- Aim of the task: Pick every line out of the entries below that holds the string "periplasm", and report them.

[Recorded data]
Alanine and Aspartate Metabolism in an organism or community that the file does not name
Subsystem of ECslm656_new (zhangrizhao/-17849921-), a genome-scale metabolic model of an organism or community that the file does not name. It holds 4 reactions.
The model file names no subsystems; reactions are grouped by the subsystem or pathway that their identifiers have in BiGG, VMH, KEGG or MetaCyc.

1. L-alanine transaminase, EC 2.6.1.2
   2-Oxoglutarate [extracellular space] + L-Alanine [extracellular space] <=> L-Valine [periplasm] + D-Glycerate 2-phosphate [cytosol]

2. Aspartate transaminase, EC 2.6.1.1
   2-Oxoglutarate [extracellular space] + L-Threonine [cytosol] <=> L-Valine [periplasm] + Fumarate [periplasm]

3. Asparagine synthase (glutamine-hydrolysing), EC 6.3.5.4
   L-Threonine [cytosol] + L-Glutamine [extracellular space] => L-Asparagine [extracellular space] + L-Valine [periplasm]

4. L-aspartase, EC 4.3.1.1
   L-Threonine [cytosol] => Fumarate [periplasm] + Nitrite [extracellular space]
# Inositol phosphate metabolism - Rhodopseudomonas palustris TIE-1
KEGG pathway rpt00562
Organism: Rhodopseudomonas palustris TIE-1 (Prokaryotes > Bacteria > Alphaproteobacteria > Rhodopseudomonas)
Class: Metabolism > Carbohydrate metabolism

Reactions:
  1D-myo-Inositol 3-phosphate => myo-Inositol. 1D-myo-Inositol 3-phosphate + H2O <=> myo-Inositol + Orthophosphate (R01187, EC 3.1.3.25). Catalysed by myo-inositol-1(or 4)-monophosphatase: Rpal_1007, Rpal_1347.
  Inositol 1-phosphate => myo-Inositol. Inositol 1-phosphate + H2O <=> myo-Inositol + Orthophosphate (R01185, EC 3.1.3.25). Catalysed by myo-inositol-1(or 4)-monophosphatase: Rpal_1007, Rpal_1347.
  3-Oxopropanoate => Acetyl-CoA. 3-Oxopropanoate + CoA + NAD+ <=> Acetyl-CoA + CO2 + NADH + H+ (R00705, EC 1.2.1.18, 1.2.1.27). Catalysed by malonate-semialdehyde dehydrogenase (acetylating) / methylmalonate-semialdehyde dehydrogenase: Rpal_3940.
  3-Oxopropanoate => Acetyl-CoA. 3-Oxopropanoate + CoA + NADP+ <=> Acetyl-CoA + CO2 + NADPH + H+ (R00706, EC 1.2.1.18). Catalysed by malonate-semialdehyde dehydrogenase (acetylating) / methylmalonate-semialdehyde dehydrogenase: Rpal_3940.
  Glycerone phosphate => D-Glyceraldehyde 3-phosphate. D-Glyceraldehyde 3-phosphate <=> Glycerone phosphate (R01015, EC 5.3.1.1). Catalysed by triosephosphate isomerase (TIM): Rpal_3233.
  myo-Inositol 4-phosphate => myo-Inositol. myo-Inositol 4-phosphate + H2O <=> myo-Inositol + Orthophosphate (R01186, EC 3.1.3.25). Catalysed by myo-inositol-1(or 4)-monophosphatase: Rpal_1007, Rpal_1347.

- Response:
   2-Oxoglutarate [extracellular space] + L-Alanine [extracellular space] <=> L-Valine [periplasm] + D-Glycerate 2-phosphate [cytosol]
   2-Oxoglutarate [extracellular space] + L-Threonine [cytosol] <=> L-Valine [periplasm] + Fumarate [periplasm]
   L-Threonine [cytosol] + L-Glutamine [extracellular space] => L-Asparagine [extracellular space] + L-Valine [periplasm]
   L-Threonine [cytosol] => Fumarate [periplasm] + Nitrite [extracellular space]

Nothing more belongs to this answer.